The mechanisms of crack formation in the tungsten divertor plates irradiated by hydrogen plasma under ITER-type steady-state and transient events are investigated. The stresses and defects of samples‘ initial structure are annealed as a result of steady-state irradiation with Falcon ion source, which generates 2 keV hydrogen ion flux of ~ 10²² m^-2s⁻¹ and power density ~ 1.7 MW × m⁻². Quasi-stationary plasma accelerator QSPA Kh-50 provides pulsed hydrogen plasma loads which operating mode simulates transient events (type I ELMs) in ITER: ion impact energy is about 400 eV, maximum plasma pressure is 0.32 MPa, pulse duration is 0.25 ms. The diffraction maxima profiles, positions, intensities, half-widths, and intensity distributions are analyzed. The origin of crack formation is found to be in the plastic deformation of surface layers by the twinning mechanism. The latter is reinforced by the interaction of twins with the hydrogen-filled micro-pores. The micro-pores appear as a result of hydrogen saturation of subtraction loops formed due to the coalescence of vacancy complexes.

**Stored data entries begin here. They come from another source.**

## Pimeloyl-ACP biosynthesis, BioC-BioH pathway, malonyl-ACP => pimeloyl-ACP (module M00572, partly present)
(1) Malonyl-[acyl-carrier protein] <=> Malonyl-[acp] methyl ester. S-Adenosyl-L-methionine + Malonyl-[acyl-carrier protein] <=> S-Adenosyl-L-homocysteine + Malonyl-[acp] methyl ester (R09543, EC 2.1.1.197). Catalysed by malonyl-CoA O-methyltransferase: AFA_16475.
(2) Malonyl-[acp] methyl ester <=> 3-Ketoglutaryl-[acp] methyl ester. Malonyl-[acp] methyl ester + Malonyl-[acyl-carrier protein] <=> 3-Ketoglutaryl-[acp] methyl ester + CO2 + Acyl-carrier protein (R10115, EC 2.3.1.179). Catalysed by 3-oxoacyl-[acyl-carrier-protein] synthase II: fabF.
(3) 3-Ketoglutaryl-[acp] methyl ester <=> 3-Hydroxyglutaryl-[acp] methyl ester. 3-Ketoglutaryl-[acp] methyl ester + NADPH + H+ <=> 3-Hydroxyglutaryl-[acp] methyl ester + NADP+ (R10116, EC 1.1.1.100). Catalysed by 3-oxoacyl-[acyl-carrier protein] reductase: AFA_00325, fabG, AFA_05295, AFA_06550, AFA_09120, AFA_10360, AFA_17420.
(4) 3-Hydroxyglutaryl-[acp] methyl ester <=> Enoylglutaryl-[acp] methyl ester. 3-Hydroxyglutaryl-[acp] methyl ester <=> Enoylglutaryl-[acp] methyl ester + H2O (R10117, EC 4.2.1.59). Catalysed by 3-hydroxyacyl-[acyl-carrier-protein] dehydratase: fabZ.
(5) Enoylglutaryl-[acp] methyl ester <=> Glutaryl-[acp] methyl ester. Enoylglutaryl-[acp] methyl ester + NADPH + H+ <=> Glutaryl-[acp] methyl ester + NADP+ (R10118, EC 1.3.1.10). Catalysed by enoyl-[acyl-carrier protein] reductase I: AFA_15225.
(6) Glutaryl-[acp] methyl ester <=> 3-Ketopimeloyl-[acp] methyl ester. Glutaryl-[acp] methyl ester + Malonyl-[acyl-carrier protein] <=> 3-Ketopimeloyl-[acp] methyl ester + CO2 + Acyl-carrier protein (R10119, EC 2.3.1.179). Catalysed by 3-oxoacyl-[acyl-carrier-protein] synthase II: fabF.
(7) 3-Ketopimeloyl-[acp] methyl ester <=> 3-Hydroxypimeloyl-[acp] methyl ester. 3-Ketopimeloyl-[acp] methyl ester + NADPH + H+ <=> 3-Hydroxypimeloyl-[acp] methyl ester + NADP+ (R10120, EC 1.1.1.100). Catalysed by 3-oxoacyl-[acyl-carrier protein] reductase: AFA_00325, fabG, AFA_05295, AFA_06550, AFA_09120, AFA_10360, AFA_17420.
(8) 3-Hydroxypimeloyl-[acp] methyl ester <=> Enoylpimeloyl-[acp] methyl ester. 3-Hydroxypimeloyl-[acp] methyl ester <=> Enoylpimeloyl-[acp] methyl ester + H2O (R10121, EC 4.2.1.59). Catalysed by 3-hydroxyacyl-[acyl-carrier-protein] dehydratase: fabZ.
(9) Enoylpimeloyl-[acp] methyl ester <=> Pimeloyl-[acyl-carrier protein] methyl ester. Enoylpimeloyl-[acp] methyl ester + NADPH + H+ <=> Pimeloyl-[acyl-carrier protein] methyl ester + NADP+ (R10122, EC 1.3.1.10). Catalysed by enoyl-[acyl-carrier protein] reductase I: AFA_15225.
(10) Pimeloyl-[acyl-carrier protein] methyl ester <=> Pimeloyl-[acyl-carrier protein]. Reaction R09725. No gene of this genome is placed on this step.

## Riboflavin biosynthesis, plants and bacteria, GTP => riboflavin/FMN/FAD (module M00125, partly present)
(1) GTP <=> 2,5-Diamino-6-(5-phospho-D-ribosylamino)pyrimidin-4(3H)-one. GTP + 4 H2O <=> Formate + 2,5-Diamino-6-(5-phospho-D-ribosylamino)pyrimidin-4(3H)-one + 2 Orthophosphate (R00425, EC 3.5.4.25). Catalysed by GTP cyclohydrolase II: ribA (AFA_12500); 3,4-dihydroxy 2-butanone 4-phosphate synthase / GTP cyclohydrolase II: ribB (AFA_14885).
(2) 2,5-Diamino-6-(5-phospho-D-ribosylamino)pyrimidin-4(3H)-one <=> 5-Amino-6-(5'-phosphoribosylamino)uracil. 2,5-Diamino-6-(5-phospho-D-ribosylamino)pyrimidin-4(3H)-one + H2O <=> 5-Amino-6-(5'-phosphoribosylamino)uracil + Ammonia (R03459, EC 3.5.4.26). Catalysed by diaminohydroxyphosphoribosylaminopyrimidine deaminase / 5-amino-6-(5-phosphoribosylamino)uracil reductase: ribD (AFA_15480).
(3) 5-Amino-6-(5'-phosphoribosylamino)uracil <=> 5-Amino-6-(5'-phospho-D-ribitylamino)uracil. 5-Amino-6-(5'-phospho-D-ribitylamino)uracil + NADP+ <=> 5-Amino-6-(5'-phosphoribosylamino)uracil + NADPH + H+ (R03458, EC 1.1.1.193). Catalysed by diaminohydroxyphosphoribosylaminopyrimidine deaminase / 5-amino-6-(5-phosphoribosylamino)uracil reductase: ribD.
(4) 5-Amino-6-(5'-phospho-D-ribitylamino)uracil <=> 5-Amino-6-(1-D-ribitylamino)uracil. Reaction R07280. No gene of this genome is placed on this step.
(5) New starting compound: D-Ribulose 5-phosphate <=> L-3,4-Dihydroxybutan-2-one 4-phosphate. D-Ribulose 5-phosphate <=> L-3,4-Dihydroxybutan-2-one 4-phosphate + Formate (R07281, EC 4.1.99.12). Catalysed by 3,4-dihydroxy 2-butanone 4-phosphate synthase / GTP cyclohydrolase II: ribB.
(6) 5-Amino-6-(1-D-ribitylamino)uracil + L-3,4-Dihydroxybutan-2-one 4-phosphate <=> 6,7-Dimethyl-8-(D-ribityl)lumazine. 5-Amino-6-(1-D-ribitylamino)uracil + L-3,4-Dihydroxybutan-2-one 4-phosphate <=> 6,7-Dimethyl-8-(D-ribityl)lumazine + 2 H2O + Orthophosphate (R04457, EC 2.5.1.78). Catalysed by 6,7-dimethyl-8-ribityllumazine synthase: AFA_14880, AFA_16480.
(7) 6,7-Dimethyl-8-(D-ribityl)lumazine <=> Riboflavin. 2 6,7-Dimethyl-8-(D-ribityl)lumazine <=> Riboflavin + 5-Amino-6-(1-D-ribitylamino)uracil (R00066, EC 2.5.1.9). Catalysed by riboflavin synthase: AFA_09135.
(8) Riboflavin <=> FMN. ATP + Riboflavin <=> ADP + FMN (R00549, EC 2.7.1.26). Catalysed by riboflavin kinase / FMN adenylyltransferase: ribF (AFA_07520).
(9) FMN <=> FAD. ATP + FMN <=> Diphosphate + FAD (R00161, EC 2.7.7.2). Catalysed by riboflavin kinase / FMN adenylyltransferase: ribF.

## C5 isoprenoid biosynthesis, non-mevalonate pathway (module M00096, partly present)
(1) D-Glyceraldehyde 3-phosphate + Pyruvate <=> 1-Deoxy-D-xylulose 5-phosphate. Pyruvate + D-Glyceraldehyde 3-phosphate <=> 1-Deoxy-D-xylulose 5-phosphate + CO2 (R05636, EC 2.2.1.7). Catalysed by 1-deoxy-D-xylulose-5-phosphate synthase: AFA_05190.
(2) 1-Deoxy-D-xylulose 5-phosphate <=> 2-C-Methyl-D-erythritol 4-phosphate. 2-C-Methyl-D-erythritol 4-phosphate + NADP+ <=> 1-Deoxy-D-xylulose 5-phosphate + NADPH + H+ (R05688, EC 1.1.1.267). Catalysed by 1-deoxy-D-xylulose-5-phosphate reductoisomerase: AFA_10195.
(3) 2-C-Methyl-D-erythritol 4-phosphate <=> 4-(Cytidine 5'-diphospho)-2-C-methyl-D-erythritol. 2-C-Methyl-D-erythritol 4-phosphate + CTP <=> 4-(Cytidine 5'-diphospho)-2-C-methyl-D-erythritol + Diphosphate (R05633, EC 2.7.7.60). Catalysed by 2-C-methyl-D-erythritol 4-phosphate cytidylyltransferase: AFA_13335.
(4) 4-(Cytidine 5'-diphospho)-2-C-methyl-D-erythritol <=> 2-Phospho-4-(cytidine 5'-diphospho)-2-C-methyl-D-erythritol. 4-(Cytidine 5'-diphospho)-2-C-methyl-D-erythritol + ATP <=> 2-Phospho-4-(cytidine 5'-diphospho)-2-C-methyl-D-erythritol + ADP (R05634, EC 2.7.1.148). Catalysed by 4-diphosphocytidyl-2-C-methyl-D-erythritol kinase: AFA_02800.
(5) 2-Phospho-4-(cytidine 5'-diphospho)-2-C-methyl-D-erythritol <=> 2-C-Methyl-D-erythritol 2,4-cyclodiphosphate. 2-Phospho-4-(cytidine 5'-diphospho)-2-C-methyl-D-erythritol <=> 2-C-Methyl-D-erythritol 2,4-cyclodiphosphate + CMP (R05637, EC 4.6.1.12). Catalysed by 2-C-methyl-D-erythritol 2,4-cyclodiphosphate synthase: AFA_13330.
(6) 2-C-Methyl-D-erythritol 2,4-cyclodiphosphate <=> 1-Hydroxy-2-methyl-2-butenyl 4-diphosphate. 2-C-Methyl-D-erythritol 2,4-cyclodiphosphate + 2 Reduced ferredoxin <=> 1-Hydroxy-2-methyl-2-butenyl 4-diphosphate + H2O + 2 Oxidized ferredoxin (R08689, EC 1.17.7.1). Catalysed by (E)-4-hydroxy-3-methylbut-2-enyl-diphosphate synthase: AFA_11585. Alternatively: 1-Hydroxy-2-methyl-2-butenyl 4-diphosphate + H2O + Oxidized flavodoxin <=> 2-C-Methyl-D-erythritol 2,4-cyclodiphosphate + Reduced flavodoxin (R10859, EC 1.17.7.3). Catalysed by (E)-4-hydroxy-3-methylbut-2-enyl-diphosphate synthase: AFA_11585.
(7) 1-Hydroxy-2-methyl-2-butenyl 4-diphosphate <=> Isopentenyl diphosphate. 1-Hydroxy-2-methyl-2-butenyl 4-diphosphate + 2 Reduced ferredoxin + 2 H+ <=> Isopentenyl diphosphate + 2 Oxidized ferredoxin + H2O (R05884, EC 1.17.7.4). Catalysed by 4-hydroxy-3-methylbut-2-en-1-yl diphosphate reductase: AFA_12780.
(8) Isopentenyl diphosphate <=> Dimethylallyl diphosphate. Reaction R01123. No gene of this genome is placed on this step.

研究了在ITER型稳态和瞬态事件下，氢等离子体辐照钨分流板的裂纹形成机理。样本的初始结构应力和缺陷被退火与隼离子源的稳态辐照，其产生〜10的2千电子伏氢离子通量的结果²²米^-2小号^-1和功率密度〜1.7 MW×米^{- 2}。准静态等离子体加速器QSPA Kh-50提供脉冲氢等离子体负载，其运行模式模拟ITER中的瞬态事件（I型ELM）：离子撞击能量约为400 eV，最大等离子体压力为0.32 MPa，脉冲持续时间为0.25 ms。分析了最大衍射图，位置，强度，半峰宽和强度分布。发现裂纹形成的根源在于孪生机制对表层的塑性变形。孪晶与充氢微孔的相互作用增强了后者。微孔的出现是由于空位络合物聚结而形成的减法环的氢饱和的结果。